Estatísticas – Tânia Dornelas, integrante do Fórum Nacional de Prevenção e Erradicação do Trabalho Infantil (FNPETI), mencionou os dados divulgados pela Pesquisa Nacional por Amostra de Domicílios (PNAD – 2016) acerca do número de crianças trabalhadoras (1,8 milhão). Para o FNPETI, o número de crianças trabalhadoras é maior, ultrapassando os 2 milhões.

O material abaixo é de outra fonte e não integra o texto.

Cardiolipin Biosynthesis CL(i-13:0/i-15:0/i-19:0/i-19:0) (SMP0058110, PW059035)

Organism: Homo sapiens
Category: Metabolite Pathway / Disease

Summary
Cardiolipin (CL) is an important component of the inner mitochondrial membrane where it constitutes about 20% of the total lipid composition. It is essential for the optimal function of numerous enzymes that are involved in mitochondrial energy metabolism. (Wikipedia) Cardiolipin biosynthesis occurs mainly in the mitochondria, but there also exists an alternative synthesis route for CDP-diacylglycerol that takes place in the endoplasmic reticulum. This second route may supplement this pathway. All membrane-localized enzymes are coloured dark green in the image. First, dihydroxyacetone phosphate (or glycerone phosphate) from glycolysis is used by the cytosolic enzyme glycerol-3-phosphate dehydrogenase [NAD(+)] to synthesize sn-glycerol 3-phosphate. Second, the mitochondrial outer membrane enzyme glycerol-3-phosphate acyltransferase esterifies an acyl-group to the sn-1 position of sn-glycerol 3-phosphate to form 1-acyl-sn-glycerol 3-phosphate (lysophosphatidic acid or LPA). Third, the enzyme 1-acyl-sn-glycerol-3-phosphate acyltransferase converts LPA into phosphatidic acid (PA or 1,2-diacyl-sn-glycerol 3-phosphate) by esterifying an acyl-group to the sn-2 position of the glycerol backbone. PA is then transferred to the inner mitochondrial membrane to continue cardiolipin synthesis. Fourth, magnesium-dependent phosphatidate cytidylyltransferase catalyzes the conversion of PA into CDP-diacylglycerol. Fifth, CDP-diacylglycerol--glycerol-3-phosphate 3-phosphatidyltransferase synthesizes phosphatidylglycerophosphate (PGP). Sixth, phosphatidylglycerophosphatase and protein-tyrosine phosphatase dephosphorylates PGP to form phosphatidylglycerol (PG). Last, cardiolipin synthase catalyzes the synthesis of cardiolipin by transferring a phosphatidyl group from a second CDP-diacylglycerol to PG. It requires a divalent metal cation cofactor. Newly synthesized cardiolipins undergo remodeling, a process carried out by the enzyme tafazzin. A mutated tafazzin gene disrupts this post-synthetic remodeling and causes Barth syndrome (BTHS), an X-linked human disease (PMID: 16973164). BTHS patients seem to lack acyl specificity and consequently, many potential cardiolipin species can exist (PMID: 16226238).

Steps
1. NADH + Dihydroxyacetone phosphate + Hydrogen Ion => NAD + Glycerol 3-phosphate; enzyme: Glycerol-3-phosphate dehydrogenase [NAD(+)], cytoplasmic (GPD1)
2. Isotridecanoyl-CoA + Glycerol 3-phosphate => Coenzyme A + LPA(i-13:0/0:0); enzyme: Glycerol-3-phosphate acyltransferase 1, mitochondrial (GPAM)
3. LPA(i-13:0/0:0) + Isopentadecanoyl-CoA => Coenzyme A + PA(i-13:0/i-15:0); enzyme: 1-acyl-sn-glycerol-3-phosphate acyltransferase epsilon (AGPAT5)
4. PA(i-13:0/i-15:0) + Cytidine triphosphate => CDP-DG(i-13:0/i-15:0) + Pyrophosphate; enzyme: Phosphatidate cytidylyltransferase 2 (CDS2); EC 2.7.7.41
5. CDP-DG(i-13:0/i-15:0) + Glycerol 3-phosphate => Cytidine monophosphate + PGP(i-13:0/i-15:0); enzyme: CDP-diacylglycerol--glycerol-3-phosphate 3-phosphatidyltransferase, mitochondrial (PGS1); EC 2.7.8.5
6. Water + PGP(i-13:0/i-15:0) => PG(i-13:0/i-15:0) + Phosphate; enzyme: Phosphatidylglycerophosphatase and protein-tyrosine phosphatase 1 (PTPMT1)
7. PG(i-13:0/i-15:0) + CDP-DG(i-19:0/i-19:0) => Cytidine monophosphate + CL(i-13:0/i-15:0/i-19:0/i-19:0); enzyme: Cardiolipin synthase (CRLS1)

Linked pathways
Glycolysis via Dihydroxyacetone phosphate

Proteins
Phosphatidate cytidylyltransferase 2 (CDS2, O95674); Cardiolipin synthase (CRLS1, Q9UJA2); CDP-diacylglycerol--glycerol-3-phosphate 3-phosphatidyltransferase, mitochondrial (PGS1, Q32NB8); Glycerol-3-phosphate acyltransferase 1, mitochondrial (GPAM, Q9HCL2); Glycerol-3-phosphate dehydrogenase [NAD(+)], cytoplasmic (GPD1, P21695); Phosphatidylglycerophosphatase and protein-tyrosine phosphatase 1 (PTPMT1, Q8WUK0); 1-acyl-sn-glycerol-3-phosphate acyltransferase epsilon (AGPAT5, Q9NUQ2)

Metabolites
CDP-DG(i-13:0/i-15:0); CDP-DG(i-19:0/i-19:0); CL(i-13:0/i-15:0/i-19:0/i-19:0); Coenzyme A; Cytidine monophosphate; Cytidine triphosphate; Dihydroxyacetone phosphate; Glycerol 3-phosphate; Hydrogen Ion; Isopentadecanoyl-CoA; Isotridecanoyl-CoA; LPA(i-13:0/0:0); NAD; NADH; PA(i-13:0/i-15:0); PG(i-13:0/i-15:0); PGP(i-13:0/i-15:0); Phosphate; Pyrophosphate; Water

References
PMID 16678169, PMID 21173190, PMID 22409430, PMID 18238778, PMID 16460752, PMID 24549054, PMID 7772607, PMID 14702039, PMID 17974005
Isoheptadecanoyl-lipoteichoic acid synthesis n=24 unlinked D-alanine substituted | 24 D-alanine + 24 ATP + Isoheptadecanoyllipoteichoic acid (n=24), linked, unsubstituted -> 24 AMP + 24 H2O + Isoheptadecanoyllipoteichoic acid (n=24), linked, D-alanine substituted + 24 Diphosphate | cytosol | - | BCN_RS07155 or BCN_RS13775 | -
isoheptadecanoyl-lipoteichoic acid synthesis (n=24), linked, N-acetylglucosamine substituted | Isoheptadecanoyllipoteichoic acid (n=24), linked, unsubstituted + 24 UDP-N-acetyl-alpha-D-glucosamine(2-) <-> 24 H+ + Isoheptadecanoyllipoteichoic acid (n=24), linked, N-acetyl-D-glucosamine + 24 UDP | cytosol | 2.7.8.- | BCN_RS25785 | -
isopentadecanoyl-UDP-glucosyltransferase (monoglucosyl) | 1,2-Diisopentadecanoyl-sn-glycerol + UDPglucose <-> H+ + Monoglucosyl-1,2 diisopentadecanoylglycerol + UDP | cytosol | - | BCN_RS02760 | -
isopentadecanoyl-UDP-glucosyltransferase (diglucosyl) | Monoglucosyl-1,2 diisopentadecanoylglycerol + UDPglucose <-> Diglucosyl-1,2 diisopentadecanoylglycerol + H+ + UDP | cytosol | - | BCN_RS02760 | -
isotetradecanoyl-UDP-glucosyltransferase (monoglucosyl) | 1,2-Diisotetradecanoyl-sn-glycerol + UDPglucose <-> H+ + Monoglucosyl-1,2 diisotetradecanoylglycerol + UDP | cytosol | - | BCN_RS02760 | -
isotetradecanoyl-UDP-glucosyltransferase (diglucosyl) | Monoglucosyl-1,2 diisotetradecanoylglycerol + UDPglucose <-> Diglucosyl-1,2 diisotetradecanoylglycerol + H+ + UDP | cytosol | - | BCN_RS02760 | -
isohexadecanoyl-UDP-glucosyltransferase (monoglucosyl) | 1,2-Diisohexadecanoyl-sn-glycerol + UDPglucose <-> H+ + Monoglucosyl-1,2 diisohexadecanoylglycerol + UDP | cytosol | - | BCN_RS02760 | -
isohexadecanoyl-UDP-glucosyltransferase (diglucosyl) | Monoglucosyl-1,2 diisohexadecanoylglycerol + UDPglucose <-> Diglucosyl-1,2 diisohexadecanoylglycerol + H+ + UDP | cytosol | - | BCN_RS02760 | -
Myristoyl-UDP-glucosyltransferase monoglucosyl | 1,2-Diacyl-sn-glycerol (ditetradecanoyl, n-C14:0) + UDPglucose <-> H+ + Monoglucosyl-1,2 dimyristoylglycerol + UDP | cytosol | - | BCN_RS02760 | -
Myristoyl-UDP-glucosyltransferase diglucosyl | Monoglucosyl-1,2 dimyristoylglycerol + UDPglucose <-> Diglucosyl-1,2 dimyristoylglycerol + H+ + UDP | cytosol | - | BCN_RS02760 | -
phosphoglucosamine mutase | D-Glucosamine 1-phosphate <-> D-Glucosamine 6-phosphate | cytosol | 5.4.2.10 | 334406.4.150_3.peg | -
Palmitoyl-UDP-glucosyltransferase monoglucosyl | 1,2-Diacyl-sn-glycerol (dihexadecanoyl, n-C16:0) + UDPglucose <-> H+ + Monoglucosyl-1,2 dipalmitoylglycerol + UDP | cytosol | - | BCN_RS02760 | -
Palmitoyl-UDP-glucosyltransferase diglucosyl | Monoglucosyl-1,2 dipalmitoylglycerol + UDPglucose <-> Diglucosyl-1,2 dipalmitoylglycerol + H+ + UDP | cytosol | - | BCN_RS02760 | -
Stearoyl-glycerol-3-phosphate O-acyltransferase | Glycerol 3-phosphate + Stearoyl-CoA (n-C18:0CoA) -> 1-octadecanoyl-sn-glycerol 3-phosphate + CoA | cytosol | - | (WP_000258965.1 or WP_000610862.1) or (BCN_RS17310 and BCN_RS18640) | -
Stearoyl-UDP-glucosyltransferase monoglucosyl | 1,2-Diacyl-sn-glycerol (dioctadecanoyl, n-C18:0) + UDPglucose -> H+ + Monoglucosyl-1,2 distearoylglycerol + UDP | cytosol | - | BCN_RS02760 | -
Stearoyl-UDP-glucosyltransferase diglucosyl | Monoglucosyl-1,2 distearoylglycerol + UDPglucose -> Diglucosyl-1,2 distearoylglycerol + H+ + UDP | cytosol | - | BCN_RS02760 | -
stearoyl-lipoteichoic acid synthesis (n=24), linked, unsubstituted | 24 CDPglycerol + Diglucosyl-1,2 distearoylglycerol <-> 24 CMP + 24 H+ + Stearoyllipoteichoic acid (n=24), linked, unsubstituted | cytosol | 2.7.8.12 | - | -
Stearoyl-lipoteichoic acsd synthesis n=24 linked glucose substituted | Stearoyllipoteichoic acid (n=24), linked, unsubstituted + 24 UDPglucose <-> 24 H+ + Stearoyllipoteichoic acid (n=24), linked, glucose substituted + 24 UDP | cytosol | - | BCN_RS26915 | -
Stearoyl-lipoteichoic acid synthesis n=24 unlinked D-alanine substituted | 24 D-alanine + 24 ATP + Stearoyllipoteichoic acid (n=24), linked, unsubstituted -> 24 AMP + 24 H2O + 24 Diphosphate + Stearoyllipoteichoic acid (n=24), linked, D-alanine substituted | cytosol | - | BCN_RS07155 or BCN_RS13775 | -
stearoyl-lipoteichoic acid synthesis (n=24), linked, N-acetylglucosamine substituted | Stearoyllipoteichoic acid (n=24), linked, unsubstituted + 24 UDP-N-acetyl-alpha-D-glucosamine(2-) <-> 24 H+ + Stearoyllipoteichoic acid (n=24), linked, N-acetyl-D-glucosamine + 24 UDP | cytosol | 2.7.8.- | BCN_RS25785 | -
Tetradecanoyl-CoA(myristoyl)-glycerol-3-phosphate O-acyltransferase | Glycerol 3-phosphate + Tetradecanoyl-CoA (n-C14:0CoA) <-> 1-tetradecanoyl-sn-glycerol 3-phosphate + CoA | cytosol | - | (WP_000610862.1 or WP_000258965.1) or (BCN_RS17310 and BCN_RS18640) | -
DTDP-4-Dehydrorhamnose 3, 5-Epimerase | dTDP-4-dehydro-6-deoxy-alpha-D-glucose(2-) -> dTDP-4-dehydro-6-deoxy-L-mannose(2-) | cytosol | 5.1.3.13 | BCN_RS06415 or WP_000451992.1 | -
anteisoheptadecanoyl-lipoteichoic acid synthesis (n=24), linked, unsubstituted | 24 CDPglycerol + Diglucosyl-1,2 dianteisoheptadecanoylglycerol <-> Anteisoheptadecanoyllipoteichoic acid (n=24), linked, unsubstituted + 24 CMP + 24 H+ | cytosol | 2.7.8.12 | - | -
Anteisoheptadecanoyl-lipoteichoic acid synthesis n=24 linked glucose substituted | Anteisoheptadecanoyllipoteichoic acid (n=24), linked, unsubstituted + 24 UDPglucose <-> Anteisoheptadecanoyllipoteichoic acid (n=24), linked, glucose substituted + 24 H+ + 24 UDP | cytosol | - | BCN_RS26915 | -
Anteisoheptadecanoyl-lipoteichoic acid synthesis n=24 unlinked D-alanine substituted | Anteisoheptadecanoyllipoteichoic acid (n=24), linked, unsubstituted + 24 D-alanine + 24 ATP -> Anteisoheptadecanoyllipoteichoic acid (n=24), linked, D-alanine substituted + 24 AMP + 24 H2O + 24 Diphosphate | cytosol | - | BCN_RS13775 or BCN_RS07155 | -
anteisoheptadecanoyl-lipoteichoic acid synthesis (n=24), linked, N-acetylglucosamine substituted | Anteisoheptadecanoyllipoteichoic acid (n=24), linked, unsubstituted + 24 UDP-N-acetyl-alpha-D-glucosamine(2-) <-> Anteisoheptadecanoyllipoteichoic acid (n=24), linked, N-acetyl-D-glucosamine + 24 H+ + 24 UDP | cytosol | 2.7.8.- | BCN_RS25785 | -
Myristoyl-lipoteichoic acid synthesis n=24 linked glucose substituted | Myristoyllipoteichoic acid (n=24), linked, unsubstituted + 24 UDPglucose <-> 24 H+ + Myristoyllipoteichoic acid (n=24), linked, glucose substituted + 24 UDP | cytosol | - | BCN_RS26915 | -
Palmitoyl-lipoteichoic acid synthesis n=24 linked glucose substituted | Palmitoyllipoteichoic acid (n=24), linked, unsubstituted + 24 UDPglucose <-> 24 H+ + Palmitoyllipoteichoic acid (n=24), linked, glucose substituted + 24 UDP | cytosol | - | BCN_RS26915 | -
Anteisopentadecanoyl-lipoteichoic acid synthesis n=24 linked glucose substituted | Anteisopentadecanoyllipoteichoic acid (n=24), linked, unsubstituted + 24 UDPglucose <-> Anteisopentadecanoyllipoteichoic acid (n=24), linked, glucose substituted + 24 H+ + 24 UDP | cytosol | - | BCN_RS26915 | -
Isotetradecanoyl-lipoteichoic acid synthesis n=24 linked glucose substituted | Isotetradecanoyllipoteichoic acid (n=24), linked, unsubstituted + 24 UDPglucose <-> 24 H+ + Isotetradecanoyllipoteichoic acid (n=24), linked, glucose substituted + 24 UDP | cytosol | - | BCN_RS26915 | -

Segundo Dornelas, o dado oficial não considera as 716 mil crianças e adolescentes na faixa etária de 5 a 17 anos que trabalham para o próprio consumo, estatística atualmente desconsiderada pela nova metodologia do IBGE.

O presidente da Associação Nacional dos Procuradores do Trabalho (ANPT), Ângelo Fabiano, e o auditor fiscal do Trabalho Antônio Alves Mendonça Júnior falaram sobre a importância da articulação dos órgãos, atores sociais e autoridades na luta contra o trabalho infantil.

A mesa de abertura foi encerrada com a exibição do vídeo “Novos olhares para a infância e a juventude diante do trabalho no Brasil”, da série “Na trilha do amanhã”. O material é fruto de uma parceria do Ministério Público do Trabalho (MPT), TV Futura e Transe Produções Coletivas e mostra a realidade de jovens trabalhadores rurais e urbanos por meio de relatos de experiências pessoais.

Palestras O papel do poder judiciário no combate ao trabalho infantil foi o tema da primeira palestra do evento. A ministra do Tribunal Superior do Trabalho Kátia Magalhães Arruda falou sobre as ações da Justiça do Trabalho para a conscientização da sociedade, sindicatos, empresas e parlamentares para o tema do trabalho infantil. A magistrada falou sobre o lançamento da campanha “Não leve na brincadeira”, realizada nesta terça-feira pelo Tribunal Regional do Trabalho da 15ª Região (Campinas) e divulgada nacionalmente pelo TST e pelo Conselho Superior da Justiça do Trabalho (CSJT). Nas peças da campanha, são utilizadas imagens típicas do mundo do trabalho, como o relógio de ponto e uniforme, de forma alusiva ao universo infantil visando mostrar os prejuízos causados à sociedade pelo trabalho precoce. Saiba mais.

Ao longo da programação, que será encerrada na manhã desta quarta-feira (13/06), o simpósio prevê ainda as palestras: “O Ministério Público do Trabalho e sua atuação na defesa da saúde e segurança no trabalho - implicações relativas à proibição do trabalho infantil”; “As piores formas de trabalho infantil e seu enfrentamento na realidade brasileira” e “A atuação internacional frente ao trabalho infantil - reflexos e desafios para a realidade brasileira”.